悪夢の終わりと破滅の始まり15
今日は、いい天気だった。
空から零れ落ちてくる日射しは強くて、肌が焼けていくのを感じてしまうくらいだ。ただ、それほど暑く感じないのは柔らかな風が熱を持っていってくれるからだろう。
司は神殿で用事があると言って残ったので、今ここにいるのは俺の他には苺さんと案内役の蒼井さんだけだ。
辺りはさまざまな露店があり、俺が思っていたより賑やかで、呼び込みの声を聞いているだけでも楽しい。
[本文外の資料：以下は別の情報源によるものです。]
. (ModelSEED/MicrobiomeNotebooks): Glycerophospholipid metabolism
Organism: Segatella copri DSM 18205
7 reactions and 1 gene.
The model file names no subsystems; reactions are grouped by the subsystem or pathway that their identifiers have in BiGG, VMH, KEGG or MetaCyc.

reaction | equation | compartment | EC | gene rule | PMID
rxn00612_c0: sn-Glycerol-3-phosphate:NADP+ 2-oxidoreductase | NADP + Glycerol-3-phosphate ⇌ NADPH + H+ + Glycerone-phosphate | cytosol | 1.1.1.94 | IHFGKI_08035 | -
rxn00611_c0: sn-Glycerol-3-phosphate:NAD+ 2-oxidoreductase | NAD + Glycerol-3-phosphate ⇌ NADH + H+ + Glycerone-phosphate | cytosol | 1.1.1.8, 1.1.1.94 | IHFGKI_08035 | -
rxn11998_c0: Geranylgeranyl diphosphate:sn-glyceryl phosphate geranylgeranyltransferase | Glycerol-3-phosphate + Geranylgeranyl diphosphate → sn-3-O-(Geranylgeranyl)glycerol 1-phosphate + PPi | cytosol | 2.5.1.41 | - | -
rxn03114_c0: Geranylgeranyl diphosphate:sn-3-O-(geranylgeranyl)glycerol 1-phosphate geranylgeranyltransferase | Geranylgeranyl diphosphate + sn-3-O-(Geranylgeranyl)glycerol 1-phosphate → 2,3-Bis-O-(geranylgeranyl)glycerol 1-phosphate + PPi + H+ | cytosol | 2.5.1.42 | - | -
rxn14345_c0: CTP:2,3-bis-O-(geranylgeranyl)-sn-glycerol-1-phosphatecytidylyltransferase | CTP + 2,3-Bis-O-(geranylgeranyl)glycerol 1-phosphate → PPi + CDP-2,3-bis-O-(geranylgeranyl)-sn-glycerol | cytosol | 2.7.7.67 | - | -
rxn25971_c0: CDP-2,3-bis-O-(geranylgeranyl)-sn-glycerol:L-serine 2,3-bis-O-(geranylgeranyl)-sn-glycerol phosphotransferase | CDP-2,3-bis-O-(geranylgeranyl)-sn-glycerol + L-Serine → CMP + H+ + (2S,8S,12E,16E,20E)-2-azaniumyl-13,17,21,25-tetramethyl-5-oxido-8-{[(2E,6E,10E)-3,7,11,15-tetramethylhexadeca-2,6,10,14-tetraen-1-yl]oxy}-4,6,10-trioxa-5-phosphahexacosa-12,16,20,24-tetraen-1-oate 5-oxide | cytosol | 2.7.8.38 | - | -
rxn40157_c0: 2,3-bis-(O-phytany)l-sn-glycerol 1-phosphate:NAD+ oxidoreductase | 8 NADH + 8 H+ + 2,3-Bis-O-(geranylgeranyl)glycerol 1-phosphate → 8 NAD + (2S)-2,3-bis{[(3R,7R,11R)-3,7,11,15-tetramethylhexadecyl]oxy}propyl phosphate | cytosol | 1.3.1.101 | - | -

何となく浮わついた気持ちになった所を蒼井さんが嗜めてくるけど、分かっていても、これは仕方がない。
ファンタジーな世界の市場だからな。
見たことの有る物が有れば無いものも有る。紫色の野菜や蛍光色の発光した果物、赤白ピンクのけっこう大きい茸や刺さったら抜けなそうな鈎の付いた何か。露店で売っているから害の無いものなんだろうが人形になっているから気味が悪い。気味が悪いが興味をそそる。興味をそそるが触りたくない。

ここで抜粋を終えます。